Cuando, pocas horas más tarde, ella lo abandonó, ya era demasiado tarde: el remo había desaparecido, su barca se había perdido por el inframundo y las almas habían construido un puente. Él se quedó sentado en la orilla, cuentan. Alguien me explicó que se le vio poniéndose una moneda debajo de la lengua. Pero yo creo que son falsos mitos.


miércoles, 4 de marzo de 2009

Amenazas (Clásico revisitado número 17)


Caperucita me ha escrito una carta. No sé cómo se ha enterado. Cuando me puse a escribir una versión de su aleccionadora historia, hice todo lo posible para pasar desapercibido. Soy una persona más bien discreta. Al menos intento pasar inadvertido ante mis personajes o, como este caso, las invenciones de otros. Considero que es mucho mejor no conocer jamás a las entelequias, porque debe de ser muy desagradable. Puede ser que te echen en cara algo, o que te obliguen a escribirles un final digno, como pasó en aquella ocasión hace unos meses.

Imagínense la sorpresa que provoca recibir una misiva de la mismísima Caperucita. Casi tanta como si apareciera en el buzón una comunicación de Berthold von Graaf, de la International Foundation for Abundance, diciéndote que has sido seleccionado para descubrir el secreto de la felicidad. Caperucita no me desvelaba el secreto de la felicidad, sino que, repleta de divismo, se encaraba contra mi creatividad, ya de por sí ajada sin que opiniones externas la ataquen. ¿Qué es lo que hace una persona razonable en esta coyuntura? Pensar que es una broma y tirar la carta a la basura, por supuesto. No se lo recomiendo, porque, ante este desplante por mi parte, a los pocos días recibí un burofax mediante el que su abogado me exigía eliminar de la cabeza "el pensamiento, intención y/o determinación de realizar cualquier interpretación, exégesis, traducción o versión literaria del cuento de mi representada".

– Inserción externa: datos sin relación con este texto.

Caption: The crossroad of metabolism, protein homeostasis, and cellular response to the stress pathway and ageing
Paper: The Highlighted Roles of Metabolic and Cellular Response to Stress Pathways Engaged in Circulating hsa-miR-494-3p and hsa-miR-661 in Alzheimer’s Disease. Zohreh Hojati, et al. Iran Biomed J. 2021 Jan;25(1):62-67. PMC7748118, F2
Pathway figure: Crossroad of metabolism, protein homeostasis, and cellular response to the stress pathway and ageing
Il17A mediated signaling pathway (Human)
Organism: Homo sapiens, Severe acute respiratory syndrome coronavirus 2
Type: Gene Ontology causal activity model

Activities:
1. cytokine activity, enabled by 8 [PMID 33723527]
   occurs in: extracellular region [PMID 33723527]
   part of: symbiont-mediated perturbation of host defense response [PMID 33723527]
   directly positively regulates (+) step 3 (IL17RA interleukin-17 receptor activity) [PMID 33723527]
   provides input for step 3 (IL17RA interleukin-17 receptor activity) [PMID 33723527]
2. cytokine activity, enabled by IL17A [PMID 12297109]
   occurs in: extracellular region [PMID 12297109]
   part of: interleukin-17A-mediated signaling pathway [PMID 12297109]
   directly positively regulates (+) step 3 (IL17RA interleukin-17 receptor activity) [PMID 27184415]
3. interleukin-17 receptor activity, enabled by IL17RA [PMID 27184415]
   occurs in: plasma membrane [PMID 27184415]
   part of: interleukin-17A-mediated signaling pathway [PMID 9367539]
   directly positively regulates (+) step 4 (IL17RC coreceptor activity) [PMID 20554964]
4. coreceptor activity, enabled by IL17RC [PMID 20554964]
   input: TRAF3IP2 [PMID 20554964]
   occurs in: plasma membrane [PMID 20554964]
   part of: interleukin-17A-mediated signaling pathway [PMID 20554964]
   directly positively regulates (+) step 5 (TRAF3IP2 ubiquitin protein ligase activity) [PMID 20554964]
5. ubiquitin protein ligase activity, enabled by TRAF3IP2 [PMID 19825828]
   input: TRAF6 [PMID 19825828]
   occurs in: extrinsic component of cytoplasmic side of plasma membrane [PMID 20554964]
   part of: interleukin-17A-mediated signaling pathway [PMID 19825828]
   directly positively regulates (+) step 6 (TRAF6 ubiquitin protein ligase activity) [PMID 19825828]
6. ubiquitin protein ligase activity, enabled by TRAF6 [PMID 18758450]
   input: MAP3K7 [PMID 18758450]
   occurs in: extrinsic component of cytoplasmic side of plasma membrane [PMID 19825828]
   part of: interleukin-17A-mediated signaling pathway [PMID 35183823]
   directly positively regulates (+) step 7 (MAP3K7 protein serine/threonine kinase activity) [PMID 18758450]
7. protein serine/threonine kinase activity, enabled by MAP3K7 [PMID 10702308]
   occurs in: cytoplasm [PMID 12242293]
   part of: interleukin-17A-mediated signaling pathway [PMID 31376257]

Gene products: 8, IL17A, IL17RA, IL17RC, MAP3K7, TRAF3IP2, TRAF6
[Niwas 2014] Niwas, R.; Singh, V.; Singh, R.; Pant, G.; Mitra, K.; Tripathi, C.K. Cholesterol oxidase production from entrapped cells of Streptomyces sp. (2014), J. Basic Microbiol., 54, 1233-1239 .
[Doukyu 2015] Doukyu, N.; Nihei, S. Cholesterol oxidase with high catalytic activity from Pseudomonas aeruginosa Screening, molecular genetic analysis, expression and characterization (2015), J. Biosci. Bioeng., 120, 24-30 .
[Shao 2015] Shao, M.; Rao, Z.; Zhang, X.; Xu, M.; Yang, T.; Li, H.; Xu, Z.; Yang, S. Bioconversion of cholesterol to 4-cholesten-3-one by recombinant Bacillus subtilis expressing choM gene encoding cholesterol oxidase from Mycobacterium neoaurum JC-12 (2015), J. Chem. Technol. Biotechnol., 90, 1811-1820 .
[Kasabe 2015] Kasabe, P.J.; Mali, G.T.; Dandge, P.B. Assessment of alkaline cholesterol oxidase purified from Rhodococcus sp. PKPD-CL for its halo tolerance, detergent and organic solvent stability (2015), Protein Expr. Purif., 116, 30-41 .
[Fazaeli 2018] Fazaeli, A.; Golestani, A.; Lakzaei, M.; Rasi Varaei, S.S.; Aminian, M. Expression optimization of recombinant cholesterol oxidase in Escherichia coli and its purification and characterization (2018), AMB Express, 8, 183 .
[Gadbery 2018] Gadbery, J.E.; Sampson, N.S. Use of an isotope-coded mass tag (ICMT) method to determine the orientation of cholesterol oxidase on model membranes (2018), Biochemistry, 57, 5370-5378 .
[El-Naggar 2017] El-Naggar, N.E.; Deraz, S.F.; Soliman, H.M.; El-Deeb, N.M.; El-Shweihy, N.M. Purification, characterization and amino acid content of cholesterol oxidase produced by Streptomyces aegyptia NEAE 102 (2017), BMC Microbiol., 17, 76 .
[Devi 2020] Devi, S.; Sharma, B.; Kumar, R.; Singh Kanwar, S. Purification, characterization, and biological cytotoxic activity of the extracellular cholesterol oxidase produced by Castellaniella sp. COX (2020), J. Basic Microbiol., 60, 253-267 .
[Fazaeli 2019] Fazaeli, A.; Golestani, A.; Lakzaei, M.; Rasi Varaei, S.S.; Aminian, M. Expression optimization, purification, and functional characterization of cholesterol oxidase from Chromobacterium sp. DS1 (2019), PLoS ONE, 14, e0212217 .
[Doukyu 2020] Doukyu, N.; Ishikawa, M. Cholesterol oxidase from Rhodococcus erythropolis with high specificity toward beta-cholestanol and pytosterols (2020), PLoS ONE, 15, e0241126 .
[Alapati 2020] Alapati, K.; Handanahal, S. Characterization of cholesterol oxidase from a marine Streptomyces sp. and its cytotoxicity (2020), Process Biochem., 89, 175-185 .
[Qin 2017b] Qin, H.M.; Zhu, Z.; Ma, Z.; Xu, P.; Guo, Q.; Li, S.; Wang, J.W.; Mao, S.; Liu, F.; Lu, F. Rational design of cholesterol oxidase for efficient bioresolution of cholestane skeleton substrates (2017), Sci. Rep., 7, 16375 .
[Srivastava 2018] Srivastava, A.; Singh, V.; Haque, S.; Pandey, S.; Mishra, M.; Jawed, A.; Shukla, P.K.; Singh, P.K.; Tripathi, C.K.M. Response surface methodology-genetic algorithm based medium optimization, purification, and characterization of cholesterol oxidase from Streptomyces rimosus (2018), Sci. Rep., 8, 10913 .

Así que, desde la prudencia (y el miedo, por qué negarlo) no tuve más remedio que desistir de mi propósito y abandonar la idea de escribir una versión del cuento de Caperucita Roja. Aún desconozco a qué se debe tal despliegue de medios para evitar que yo, desde la modestia (y el anonimato, por qué negarlo), detenga mi proceso fabulador. No iba a dejar a la pobre niña en el vientre del lobo, ni le iba a dar un toque pornográfico al asunto. Tampoco tenía intención de obligarla a pasear por Manhattan. No la utilizaba para anunciar perfumes, lo juro. Ni siquiera la iba a cambiar de cuento, relacionándola con el príncipe Valiente, el Capitán Garfio y una cajita de yesca. Admito que la había imaginado paseando por la sección de electrónica de El Corte Inglés, tomando el sol en una playa de Ibiza y ligando en la cola del INEM, y tomé un par de notas sobre el lobo vendiendo hedge funds en la Rambla de Canaletes, pero deseché los borradores a las pocas horas cuando di con la idea definitiva, mucho más respetuosa.

Supongo que se vio venir algo terrible. Y también supongo que está harta de tanto cambio de registro y de tanta instrumentalización comercial y esto fue la gota que colmó el vaso. En el fondo la entiendo y la apoyo, a pesar de su arrogancia y de que haya dejado a mi Caperucita huérfana de historia, paseando por un bosque sin árboles, sin lobo y sin capa roja. Qué lástima.